Activity ▸ The data below holds the lines to copy: everything from the line containing "glgA (Corgl_1073, F2N9S8)" to the line containing "Other members. Genes: glgB (Corgl_1069, F2N9S4)", both ends included, set down exactly.

Excerpted data ▸
* * * *
Glycogen biosynthesis in Mesorhizobium erdmanii

Class: Glycan biosynthesis. Proteins placed by automatic annotation (unreviewed entries).

Member: glucose-1-phosphate adenylyltransferase (EC 2.7.7.27). Genes: glgC (EB233_24685, A0A6M7UQH8)
  alpha-D-glucose 1-phosphate + ATP + H(+) = ADP-alpha-D-glucose + diphosphate [RHEA:12120]
Member: starch synthase (EC 2.4.1.21). Genes: glgA (EB233_24680, A0A6M7UQN7)
  [(1->4)-alpha-D-glucosyl](n) + ADP-alpha-D-glucose = [(1->4)-alpha-D-glucosyl](n+1) + ADP + H(+) [RHEA:18189]
Other members. Genes: glgB (EB233_24690, A0A6M7UJV8)
Glycogen biosynthesis in Chryseobacterium pennipullorum

Class: Glycan biosynthesis. Proteins placed by automatic annotation (unreviewed entries).

Member: starch synthase (EC 2.4.1.21). Genes: glgA (DRF67_00635, A0A3D9BA57)
  [(1->4)-alpha-D-glucosyl](n) + ADP-alpha-D-glucose = [(1->4)-alpha-D-glucosyl](n+1) + ADP + H(+) [RHEA:18189]
Other members. Genes: glgB (DRF67_00640, A0A3D9B9Y0)
Glycogen biosynthesis in Trichoderma simmonsii

Class: Glycan biosynthesis. Proteins placed by automatic annotation (unreviewed entries).

Member: glycogen(starch) synthase (EC 2.4.1.11). Genes: H0G86_012550 (A0A8G0PR09)
  [(1->4)-alpha-D-glucosyl](n) + UDP-alpha-D-glucose = [(1->4)-alpha-D-glucosyl](n+1) + UDP + H(+) [RHEA:18549]
Other members. Genes: H0G86_011078 (A0A8G0LQ33)
Organism: Coriobacterium glomerans PW2. Proteins placed by automatic annotation (unreviewed entries).

Member: glucose-1-phosphate adenylyltransferase (EC 2.7.7.27). Genes: glgC (Corgl_1071, F2N9S6)
  alpha-D-glucose 1-phosphate + ATP + H(+) = ADP-alpha-D-glucose + diphosphate [RHEA:12120]
Member: starch synthase (EC 2.4.1.21). Genes: glgA (Corgl_1073, F2N9S8)
  [(1->4)-alpha-D-glucosyl](n) + ADP-alpha-D-glucose = [(1->4)-alpha-D-glucosyl](n+1) + ADP + H(+) [RHEA:18189]
Other members. Genes: glgB (Corgl_1069, F2N9S4)

Pathway: glycogen biosynthesis (glycan biosynthesis) in Coriobacterium glomerans PW2.
Organism: Microlunatus sagamiharensis. Proteins placed by automatic annotation (unreviewed entries).

Member: glucose-1-phosphate adenylyltransferase (EC 2.7.7.27). Genes: glgC (SAMN04488544_2683, A0A1H2MTD2)
  alpha-D-glucose 1-phosphate + ATP + H(+) = ADP-alpha-D-glucose + diphosphate [RHEA:12120]
Member: maltokinase (EC 2.7.1.175). Genes: SAMN04488544_1590 (A0A1H2M8E6)
  D-maltose + ATP = alpha-maltose 1-phosphate + ADP + H(+) [RHEA:31915]
Other members. Genes: glgB (SAMN04488544_1591, A0A1H2M934)

Pathway: glycogen biosynthesis (glycan biosynthesis) in Microlunatus sagamiharensis.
* * * *
Your solution ▸
Member: starch synthase (EC 2.4.1.21). Genes: glgA (Corgl_1073, F2N9S8)
  [(1->4)-alpha-D-glucosyl](n) + ADP-alpha-D-glucose = [(1->4)-alpha-D-glucosyl](n+1) + ADP + H(+) [RHEA:18189]
Other members. Genes: glgB (Corgl_1069, F2N9S4)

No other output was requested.